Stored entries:
○ ○ ○ ○ ○
Pathway: Sphingolipid metabolism - Vitis riparia (riverbank grape)
KEGG pathway vri00600
Organism: Vitis riparia (riverbank grape) (Eukaryotes > Plants > Eudicots > Grape family)
Class: Metabolism > Lipid metabolism

## Sphingosine biosynthesis (module M00099, complete in this genome)
Step 1: Palmitoyl-CoA => 3-Dehydrosphinganine. Palmitoyl-CoA + L-Serine <=> 3-Dehydrosphinganine + CoA + CO2 (R01281, EC 2.3.1.50). Catalysed by serine palmitoyltransferase: 117904916, 117918515, 117929588.
Step 2: 3-Dehydrosphinganine => Sphinganine. Sphinganine + NADP+ <=> 3-Dehydrosphinganine + NADPH + H+ (R02978, EC 1.1.1.102). Catalysed by 3-dehydrosphinganine reductase: 117914237.
Step 3: Sphinganine => Dihydroceramide. Acyl-CoA + Sphinganine <=> CoA + Dihydroceramide (R06517, EC 2.3.1.291, 2.3.1.297). Catalysed by very-long-chain ceramide synthase: 117921800; ceramide synthase: 117911896.
Step 4: Dihydroceramide => N-Acylsphingosine. Dihydroceramide + 2 Ferrocytochrome b5 + Oxygen + 2 H+ <=> N-Acylsphingosine + 2 Ferricytochrome b5 + 2 H2O (R06519, EC 1.14.19.17). Catalysed by sphingolipid 4-desaturase/C4-monooxygenase: 117924324.
Step 5: N-Acylsphingosine => Sphingosine. N-Acylsphingosine + H2O <=> Fatty acid + Sphingosine (R01494, EC 3.5.1.23). Catalysed by neutral ceramidase: 117907583, 117916926, 117920407.

## Sphingosine degradation (module M00100, complete in this genome)
Step 1: Sphingosine => Sphingosine 1-phosphate. Sphingosine + ATP <=> Sphingosine 1-phosphate + ADP (R01926, EC 2.7.1.91). Catalysed by sphingosine kinase: 117924323.
Step 2: Sphingosine 1-phosphate => Ethanolamine phosphate. Sphingosine 1-phosphate <=> Ethanolamine phosphate + Hexadecenal (R06516, EC 4.1.2.27). Catalysed by sphinganine-1-phosphate aldolase: 117919680.

## Further reactions
Dihydroceramide => Sphinganine. Dihydroceramide + H2O <=> Fatty acid + Sphinganine (R06518, EC 3.5.1.23). Catalysed by dihydroceramidase: 117914931, 117923583; neutral ceramidase: 117907583, 117916926, 117920407.
Sphinganine => Sphinganine 1-phosphate. ATP + Sphinganine <=> ADP + Sphinganine 1-phosphate (R02976, EC 2.7.1.91). Catalysed by sphingosine kinase: 117924323.
Sphinganine 1-phosphate => Ethanolamine phosphate. Sphinganine 1-phosphate <=> Ethanolamine phosphate + Hexadecanal (R02464, EC 4.1.2.27). Catalysed by sphinganine-1-phosphate aldolase: 117919680.
Sphinganine => Phytosphingosine. Sphinganine + 2 Ferrocytochrome b5 + Oxygen + 2 H+ <=> Phytosphingosine + 2 Ferricytochrome b5 + H2O (R06525, EC 1.14.18.5). Catalysed by sphinganine C4-monooxygenase: 117907347, 117924603.
Phytoceramide => Phytosphingosine. Phytoceramide + H2O <=> Fatty acid + Phytosphingosine (R06528, EC 3.5.1.23). Catalysed by neutral ceramidase: 117907583, 117916926, 117920407.
Dihydroceramide => Phytoceramide. Dihydroceramide + 2 Ferrocytochrome b5 + Oxygen + 2 H+ <=> Phytoceramide + 2 Ferricytochrome b5 + H2O (R06526, EC 1.14.18.5). Catalysed by sphinganine C4-monooxygenase: 117907347, 117924603.
N-Acylsphingosine => Ceramide 1-phosphate. ATP + N-Acylsphingosine <=> ADP + Ceramide 1-phosphate (R01495, EC 2.7.1.138). Catalysed by ceramide kinase: 117933054, 117933831.
Digalactosylceramide => Galactosylceramide. Digalactosylceramide + H2O <=> Galactosylceramide + D-Galactose (R04019, EC 3.2.1.22). Catalysed by alpha-galactosidase: 117922849, 117923413, 117924105, 117924237, 117928172, 117928501.
Sphingosine => N-Acylsphingosine. Acyl-CoA + Sphingosine <=> CoA + N-Acylsphingosine (R01496, EC 2.3.1.291, 2.3.1.297). Catalysed by very-long-chain ceramide synthase: 117921800; ceramide synthase: 117911896.
Glucosylceramide => N-Acylsphingosine. Glucosylceramide + H2O <=> D-Glucose + N-Acylsphingosine (R01498, EC 3.2.1.45). Catalysed by non-lysosomal glucosylceramidase: 117907120, 117914785, 117926714.
Lactosylceramide => Glucosylceramide. Lactosylceramide + H2O <=> Glucosylceramide + D-Galactose (R03355, EC 3.2.1.23). Catalysed by beta-galactosidase: 117927911; beta-galactosidase: 117922144.
Gangliotriaosylceramide-II3 sulfate => Lactosylceramide sulfate. Gangliotriaosylceramide-II3 sulfate + H2O <=> Lactosylceramide sulfate + N-Acetyl-D-galactosamine (R12963, EC 3.2.1.52). Catalysed by hexosaminidase: 117918598, 117928420.
Globoside => alpha-D-Galactosyl-(1->4)-beta-D-galactosyl-(1->4)-beta-D-glucosyl-(1<->1)-ceramide. alpha-D-Galactosyl-(1->4)-beta-D-galactosyl-(1->4)-beta-D-glucosyl-(1<->1)-ceramide + N-Acetyl-D-galactosamine <=> Globoside + H2O (R04184, EC 3.2.1.52). Catalysed by hexosaminidase: 117918598, 117928420.
alpha-D-Galactosyl-(1->4)-beta-D-galactosyl-(1->4)-beta-D-glucosyl-(1<->1)-ceramide => Lactosylceramide. alpha-D-Galactosyl-(1->4)-beta-D-galactosyl-(1->4)-beta-D-glucosyl-(1<->1)-ceramide + H2O <=> D-Galactose + Lactosylceramide (R03618, EC 3.2.1.22). Catalysed by alpha-galactosidase: 117922849, 117923413, 117924105, 117924237, 117928172, 117928501.
D-Galactosyl-N-acetyl-D-galactosaminyl-(N-acetylneuraminyl)-D-galactosyl-D-glucosylceramide => N-Acetyl-D-galactosaminyl-(N-acetylneuraminyl)-D-galactosyl-D-glucosylceramide. D-Galactosyl-N-acetyl-D-galactosaminyl-(N-acetylneuraminyl)-D-galactosyl-D-glucosylceramide + H2O <=> N-Acetyl-D-galactosaminyl-(N-acetylneuraminyl)-D-galactosyl-D-glucosylceramide + D-Galactose (R04633, EC 3.2.1.23). Catalysed by beta-galactosidase: 117922144.
N-Acetyl-D-galactosaminyl-(N-acetylneuraminyl)-D-galactosyl-D-glucosylceramide => GM3. N-Acetyl-D-galactosaminyl-(N-acetylneuraminyl)-D-galactosyl-D-glucosylceramide + H2O <=> GM3 + N-Acetyl-D-galactosamine (R04586, EC 3.2.1.52). Catalysed by hexosaminidase: 117918598, 117928420.
GA1 => GA2. GA1 + H2O <=> GA2 + D-Galactose (R05112, EC 3.2.1.23). Catalysed by beta-galactosidase: 117922144.
GA2 => Lactosylceramide. GA2 + H2O <=> Lactosylceramide + N-Acetyl-D-galactosamine (R03492, EC 3.2.1.52). Catalysed by hexosaminidase: 117918598, 117928420.
D-Glucosylsphingosine => Sphingosine. D-Glucosylsphingosine + H2O <=> D-Glucose + Sphingosine (R13178, EC 3.2.1.45). Catalysed by non-lysosomal glucosylceramidase: 117907120, 117914785, 117926714.

## Other genes on the map
117913191: uncharacterized protein LOC117913191 [K12382]
117920832: prosaposin-like isoform X1 [K12382]
117920913: proactivator polypeptide-like 1 [K12382]

## Modules complete in this genome
Sphingosine biosynthesis (M00099)
Sphingosine degradation (M00100)
Ceramide biosynthesis (M00094)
○ ○ ○ ○ ○
= Required work =
Taking the records above, retype every line from the one with "Step 5: N-Acylsphingosine" down to the one with "## Sphingosine degradation", exactly and with nothing else.

= Result of the exercise =
Step 5: N-Acylsphingosine => Sphingosine. N-Acylsphingosine + H2O <=> Fatty acid + Sphingosine (R01494, EC 3.5.1.23). Catalysed by neutral ceramidase: 117907583, 117916926, 117920407.

## Sphingosine degradation (module M00100, complete in this genome)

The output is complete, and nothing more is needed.